Dataset content –

vacuolar protein sorting-associated protein 17
KEGG ortholog K28986
Symbol: VPS17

Work item – Restate the whole listing exactly, leaving out nothing.

Reply –
vacuolar protein sorting-associated protein 17
KEGG ortholog K28986
Symbol: VPS17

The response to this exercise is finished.